Circuit breaker technology has been a continuing story of an evolving technology taking advantage of improvements in materials science, combining established technologies and blending new concepts into designs. Insulation medium has progressed from water and mineral oil to compressed air, vacuum and several inert gases. Manufacturers have experimented with new contact materials and various configurations to allow the breaker’s contacts to handle the arc produced during switching more efficiently.

They also have added several accessories like pre-insertion resistors and grading capacitors to improve transient disturbances caused by switching. This happens because circuit breakers open and close in a totally random fashion. What if breaker operation could take place at exactly current zero for opening and voltage zero for closing? That would really be arc management at its best with smart technology.
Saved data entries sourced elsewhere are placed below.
Relations of Homo sapiens RPL23AP7 in Comparative Toxicogenomics Database, through Pathway Commons

RPL23AP7 is affected by Lactic Acid [PMID 30851411]; N,N-diethyl-m-toluamide [PMID 28991164]; acrylamide [PMID 32763439]; benzo[a]pyrene [PMID 32234424]; bisphenol A [PMID 25047013]; ethyl methanesulfonate [PMID 23649840]; fipronil [PMID 28991164]; formaldehyde [PMID 23649840]; methyl methanesulfonate [PMID 23649840].
Identification of multiple disrupted components in a biological pathway
Integrating the multiple dimensions of genomic and epigenomic landscapes of cancer. Raj Chari, et al. Cancer Metastasis Rev. ;29(1):73-93. PMC3415277, F6

Identification of multiple disrupted components in a biological pathway. Integrative analysis identifies more genes affected in the EGFR signaling pathway than a single dimensional analysis alone. In this example, multidimensional profiling data were generated from ten lung adenocarcinomas and their paired noncancerous lung tissue. Analysis of DNA copy number (gene dosage) alterations that affected expression identified seven genes (in green) that are disrupted at ≥30% frequency. However, when alterations in copy number, DNA methylation, sequence mutation, and/or copy-neutral LOH were considered, 17 genes disrupted at ≥30% frequency were identified to be associated with a change in expression, with an additional gene, KRAS, harboring frequent mutation. The 11 additional genes are indicated in red. Genes in gray are not significant in this dataset as they did not meet the frequency criteria

Automatic matches of the figure's words to Homo sapiens gene names (unchecked): EGF, TG, TGFA, MUC1, SHC1, GRB2, KRAS, PLCG1, SOS2, RASSF5, RASSF1, RRAS, MST1, ITPR1, PDK1, AKT2, PRKCA, RAF1, MAP2K1, CASP9, BAD, DUSP4, MAPK1, CCND1, MYC, EGFR, ERBB2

Well, that option has been available for several years now and is gaining in popularity as awareness increases. It is called synchronized switching and requires a circuit breaker with independent pole operation (IPO) capability.

Controlled switching is made possible by combining some smart grid technology with IPO. The smart grid technology controls the IPO with a dedicated intelligent electronic device (IED) in the breaker’s control system. It is called point-on-wave switching. The IED receives the close or trip command and delays the operation of the breaker by a few milliseconds, so the breaker can operate at a specific point on the ac sine wave. This reduces transients, improves the breaker’s operational characteristics and decreases the maintenance needed to keep it operational.

Inspiration, Motivation, Innovation

Since those early pioneers first asked the question of how to turn off power, an enormous amount of money and uncountable labor hours have been spent on improving breaker technology, and the industry has improved. Arc management continues to be of major importance. This steady technological push forward has enhanced the role of the power circuit breaker. Amazingly, the basic circuit breaker device Page conceived in 1836 is now almost 200 years old and continues to be the focus of improvement. It is becoming intelligent, as well. Digital technology is being applied to improve the prime directive of arc-management applications.

All of this R&D effort has resulted in circuit breaker technologies that can be applied to every aspect of the grid. The breaker installed in the power plant has to be able to handle the full power of the generator. The transmission breaker must deal with voltages over 1200 kV, and distribution breakers are subjected to high current levels at moderate voltages. As long as laboratories continue to produce new materials, engineers will continue to find new ways to use them.

Sidebar: Circuit Breaker Testing

We have come a long way in a short time. When the industry started, there weren’t any sophisticated high-voltage labs to test devices. Engineers had to be creative to get the job done. This first-person report was found in ABB’s historical archives:

“In the beginning, testing of circuit breakers could only be done in existing power stations or in connection with the delivery testing of new generators. One such test was performed in October 1909 in Vasteras, Sweden. When the generator was short-circuited at
8 kV the following happened:

The oil breaker automatically released after one-fifth of a second. The generator vibrated obviously at the bearings and emitted a dull sound about like someone knocking at an iron pipe. The arc inside the oil circuit breaker caused a quite violent explosion, in that about 10 to 20 liters of oil was blown out through the openings in the bottom plate of the circuit breaker.

Despite the dramatic explosion, the circuit breaker had managed to interrupt the current, and the testing of the generator could continue.”